Certains s’inquiétaient par ailleurs « que ceci se fasse au prix des diminutions des services, surtout pour les patients souffrant de troubles mentaux graves et persistants comme la schizophrénie » qui « demeurent discriminés à l’intérieur des services de santé ». La mortalité due aux maladies physiques est, par exemple, supérieure de 70% chez les patients psychiatriques par rapport à la population générale. « Dans le cas de la schizophrénie, la surmortalité correspond à une réduction de près d’une dizaine d’années d’espérance de vie chez les hommes et les femmes. » « Les personnes atteintes de troubles mentaux sont également plus à risque de décéder de cancer, de maladies cardiovasculaires et d’autres maladies, en comparaison du reste de la population. Donc, la mortalité excessive chez les patients psychiatriques après une autre maladie chronique correspond 10 fois à celle associée au suicide », expliquent les auteurs. Une surmortalité qui persiste après ajustement des facteurs de risques comportementaux comme l’usage du tabac, l’activité physique et l’indice de masse corporelle.

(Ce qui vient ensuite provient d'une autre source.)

# CACAACA

Organism: Homo sapiens
Source: miEAA, miRBase Seed family mature

microRNAs (1):
- hsa-miR-5003-5p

Qui pourrait aussi s’expliquer par la priorité donnée aux services pour les psychoses précoces qui ne ciblent que les jeunes alors que dans au moins un tiers des cas, ces maladies commencent chez des adultes de plus de 25 ans.
Les chiffres 2020-2022
En 2020-2022, sur les 19,8 millions d’Australiens âgés de 16 à 85 ans, 42,9 % (soit 8,5 millions de personnes) avaient souffert d’un trouble mental à un moment donné de leur vie :
- 28,8% (5,7 millions de personnes) d’un trouble anxieux tel qu’une phobie sociale ou un trouble de stress post-traumatique ;
- 16,0% (3,2 millions de personnes) d’un trouble affectif tel qu’un épisode dépressif ;
- 19,6% (3,9 millions de personnes) d’un trouble lié à la consommation de substances.
4,3 millions d’entre eux avaient souffert d’un trouble mental au cours des douze derniers mois.
En 2020-2022, 17,4% des Australiens (3,4 millions de personnes) âgés de 16 à 85 ans, et 45,1% (1,9 million) de ceux ayant souffert d’un trouble mental au cours des douze derniers mois, ont consulté un professionnel de la santé dans l’année précédant l’entretien :
- 21,6% des femmes, contre 12,9% des hommes ;
- 22,9% des personnes âgées de 16 à 34 ans, contre 17,4% des personnes âgées de 35 à 64 ans et 8,1% des personnes âgées de 65 à 85 ans ;
- 12,4% des personnes ont consulté un médecin généraliste et 7,8% ont consulté un psychologue.
607 700 personnes (14,3%) souffrant d’un trouble mental depuis douze mois ont par ailleurs eu recours à d’autres services, par téléphone, Internet ou une autre technologie numérique :
- Les femmes plus que les hommes (15,9% contre 12,4%) ;
- Les personnes âgées de 16 à 34 ans plus que celles âgées de 35 à 64 ans (18,2% contre 12,0%).
En 2020-2022, 17,6% des Australiens (3,5 millions de personnes) âgés de 16 à 85 ans ont reçu au moins un traitement remboursé par le gouvernement pour des problèmes de santé mentale au cours des 12 mois précédant l’entretien :
- 21,6% des femmes, contre 13,5% des hommes ;
- 12,0% des personnes âgées de 16 à 34 ans, contre 18% des personnes âgées de 35 à 64 ans et 25,8% des personnes âgées de 65 à 85 ans ;
- Un antidépresseur pour 14,2%, un anxiolytique pour 3,1%.
Enfin, l’Australie est devenue en 2023 l’un des premiers pays au monde à autoriser l’utilisation d’ecstasy (MDMA) et de champignons hallucinogènes pour lutter contre certaines pathologies mentales, notamment la MDMA pour traiter le stress post-traumatique et la psilocybine contre la dépression.